Estudos mais recentes indicam que cerca de 75% a 80% de pacientes com a forma clássica da SR têm mutações no gene MECP2.
 Considera-se que a proteína MeCP2, produzida pelo gene, funciona como repressor global de transcrição. Como essa proteína possui alguns diferentes sítios de ação, acredita-se que as diferentes mutações encontradas no gene seriam responsáveis pelos diferentes fenótipos observados nos portadores de SR.27Sabemos, hoje, que alguns meninos portadores das mesmas mutações podem sobreviver, apresentando um quadro encefalopático totalmente distinto do quadro clínico clássico da SR no sexo feminino.28 Também se aceita que a pesquisa de mutações no gene MECP2 esteja justificada em meninos com formas severas de encefalopatia que não tenham alguma etiologia claramente definida.
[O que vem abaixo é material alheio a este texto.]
# Stem cell, Submandibular gland

Organism: Mus musculus
Source: CellMarker 2.0
Tissue: Submandibular gland
Condition: normal

Marker genes (5):
- Cd24a (CD24a antigen): experiment (PMID 21719134)
- Itga6 (integrin alpha 6): experiment (PMID 21719134)
- Kit (Kit proto-oncogene receptor tyrosine kinase): experiment (PMID 21719134, 21998334)
- Ly6a (lymphocyte antigen 6 family member A): reported as Sca-1; experiment (PMID 20224192)
- Prom1 (prominin 1): reported as CD133; experiment (PMID 21719134)

Cell Ontology: CL:0000034
Papers: Involvement of the IL-6/STAT3/Sca-1 system in proliferation of duct cells following duct ligation in the submandibular gland of mice. The journal of medical investigation : JMI 2009 (PMID 20224192) | Regeneration of irradiated salivary glands with stem cell marker expressing cells. Radiotherapy and oncology : journal of the European Society for Therapeutic 2011 (PMID 21719134) | A novel aldehyde dehydrogenase-3 activator leads to adult salivary stem cell enrichment in vivo. Clinical cancer research : an official journal of the American Association for Cancer Research 2011 (PMID 21998334)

Do ponto de vista neuropatológico, é fato a desaceleração do crescimento craniano que ocorre a partir do terceiro mês. O lobo frontal, o núcleo caudado e o mesencéfalo são as regiões encefálicas nas quais foram observadas as maiores reduções. Começam a surgir evidências de que a SR poderia estar relacionada a uma deficiência pós-natal no desenvolvimento das sinapses; mas restaria, ainda, conhecer o defeito básico presente.

Dependendo da fase em que se encontra a SR, várias condições deverão ser levadas em consideração entre os diagnósticos diferenciais: patologias fixas, como a paralisia cerebral e outras encefalopatias fixas; síndrome de Angelman; autismo infantil; e várias doenças metabólicas (por ex. lipofuccionoses).
A síndrome de Rett é uma das causas mais freqüentes de deficiência múltipla severa no sexo feminino. Pelo conjunto de suas características, trata-se de quadro que deve interessar todos os profissionais da área da saúde, especialmente pediatras, para o encaminhamento e diagnóstico precoce, e especialistas que atendam pessoas com distúrbios neuropsiquiátricos severos.